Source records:
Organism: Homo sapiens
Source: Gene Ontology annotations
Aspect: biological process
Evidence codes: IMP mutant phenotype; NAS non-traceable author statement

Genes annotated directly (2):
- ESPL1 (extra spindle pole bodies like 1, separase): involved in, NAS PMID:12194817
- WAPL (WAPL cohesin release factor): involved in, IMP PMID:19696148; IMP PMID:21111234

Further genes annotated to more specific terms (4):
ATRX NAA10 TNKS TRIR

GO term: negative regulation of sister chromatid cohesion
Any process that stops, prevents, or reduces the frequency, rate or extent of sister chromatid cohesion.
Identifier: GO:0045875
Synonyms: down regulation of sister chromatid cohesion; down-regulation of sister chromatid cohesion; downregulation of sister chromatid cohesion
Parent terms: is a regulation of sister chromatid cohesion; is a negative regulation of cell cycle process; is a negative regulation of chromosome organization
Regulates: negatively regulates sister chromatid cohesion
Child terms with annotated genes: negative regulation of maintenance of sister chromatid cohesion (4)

[Directions for this task]: Please repeat word for word the lines above that run from the beginning through the line containing "Regulates: negatively regulates", keeping both the first and that last line.

[Response to this exercise]:
Organism: Homo sapiens
Source: Gene Ontology annotations
Aspect: biological process
Evidence codes: IMP mutant phenotype; NAS non-traceable author statement

Genes annotated directly (2):
- ESPL1 (extra spindle pole bodies like 1, separase): involved in, NAS PMID:12194817
- WAPL (WAPL cohesin release factor): involved in, IMP PMID:19696148; IMP PMID:21111234

Further genes annotated to more specific terms (4):
ATRX NAA10 TNKS TRIR

GO term: negative regulation of sister chromatid cohesion
Any process that stops, prevents, or reduces the frequency, rate or extent of sister chromatid cohesion.
Identifier: GO:0045875
Synonyms: down regulation of sister chromatid cohesion; down-regulation of sister chromatid cohesion; downregulation of sister chromatid cohesion
Parent terms: is a regulation of sister chromatid cohesion; is a negative regulation of cell cycle process; is a negative regulation of chromosome organization
Regulates: negatively regulates sister chromatid cohesion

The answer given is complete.